Organism: Sporosarcina globispora. Proteins placed by automatic annotation (unreviewed entries).

Sub-pathway: N(2)-acetyl-L-ornithine from L-glutamate
Step 1 of 4: amino-acid N-acetyltransferase (EC 2.3.1.1); glutamate N-acetyltransferase (EC 2.3.1.35). Genes: argJ (AF332_23300, A0A0M0GHZ5)
  L-glutamate + acetyl-CoA = N-acetyl-L-glutamate + CoA + H(+) [RHEA:24292]
  N(2)-acetyl-L-ornithine + L-glutamate = N-acetyl-L-glutamate + L-ornithine [RHEA:15349]
Step 2 of 4: acetylglutamate kinase (EC 2.7.2.8). Genes: argB (AF332_23295, A0A0M0GI73)
  N-acetyl-L-glutamate + ATP = N-acetyl-L-glutamyl 5-phosphate + ADP [RHEA:14629]
Step 3 of 4: N-acetyl-gamma-glutamyl-phosphate reductase (EC 1.2.1.38). Genes: argC (AF332_23305, A0A0M0GKN4)
  N-acetyl-L-glutamate 5-semialdehyde + phosphate + NADP(+) = N-acetyl-L-glutamyl 5-phosphate + NADPH + H(+) [RHEA:21588]
Step 4 of 4: acetylornithine transaminase (EC 2.6.1.11). Genes: argD (AF332_23290, A0A0M0GJ10)
  N(2)-acetyl-L-ornithine + 2-oxoglutarate = N-acetyl-L-glutamate 5-semialdehyde + L-glutamate [RHEA:18049]

Sub-pathway: carbamoyl phosphate from bicarbonate
Step 1 of 1: carbamoyl-phosphate synthase (glutamine-hydrolyzing) (EC 6.3.5.5). Genes: carA (AF332_21715, A0A0M0GHB3), carA (AF332_23285, A0A0M0GJ52)
  hydrogencarbonate + L-glutamine + 2 ATP + H2O = carbamoyl phosphate + L-glutamate + 2 ADP + phosphate + 2 H(+) [RHEA:18633]
  L-glutamine + H2O = L-glutamate + NH4(+) [RHEA:15889]
Step 1 of 1: carbamoyl-phosphate synthase (glutamine-hydrolyzing) (EC 6.3.5.5); carbamoyl-phosphate synthase (ammonia) (EC 6.3.4.16). Genes: carB (AF332_23280, A0A0M0GHR6), carB (AF332_21710, A0A0M0GI44)
  hydrogencarbonate + L-glutamine + 2 ATP + H2O = carbamoyl phosphate + L-glutamate + 2 ADP + phosphate + 2 H(+) [RHEA:18633]
  hydrogencarbonate + NH4(+) + 2 ATP = carbamoyl phosphate + 2 ADP + phosphate + 2 H(+) [RHEA:18029]

Sub-pathway: L-arginine from L-ornithine and carbamoyl phosphate
Step 2 of 3: argininosuccinate synthase (EC 6.3.4.5). Genes: argG (AF332_08060, A0A0M0GA91)
  L-citrulline + L-aspartate + ATP = 2-(N(omega)-L-arginino)succinate + AMP + diphosphate + H(+) [RHEA:10932]
Step 3 of 3: argininosuccinate lyase (EC 4.3.2.1). Genes: argH (AF332_04890, A0A0M0G9L1), argH (AF332_08065, A0A0M0GA25)
  2-(N(omega)-L-arginino)succinate = fumarate + L-arginine [RHEA:24020]

Not placed at a step:
Other members. Genes: argR (AF332_09985, A0A0M0GC43)

Pathway: L-arginine biosynthesis (amino-acid biosynthesis) in Sporosarcina globispora.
---
_What to produce:_
Would you copy out exactly the lines above that start at the one containing "Step 3 of 3: argininosuccinate" and end at the one containing "Not placed at", inclusive?

_Problem solution:_
Step 3 of 3: argininosuccinate lyase (EC 4.3.2.1). Genes: argH (AF332_04890, A0A0M0G9L1), argH (AF332_08065, A0A0M0GA25)
  2-(N(omega)-L-arginino)succinate = fumarate + L-arginine [RHEA:24020]

Not placed at a step:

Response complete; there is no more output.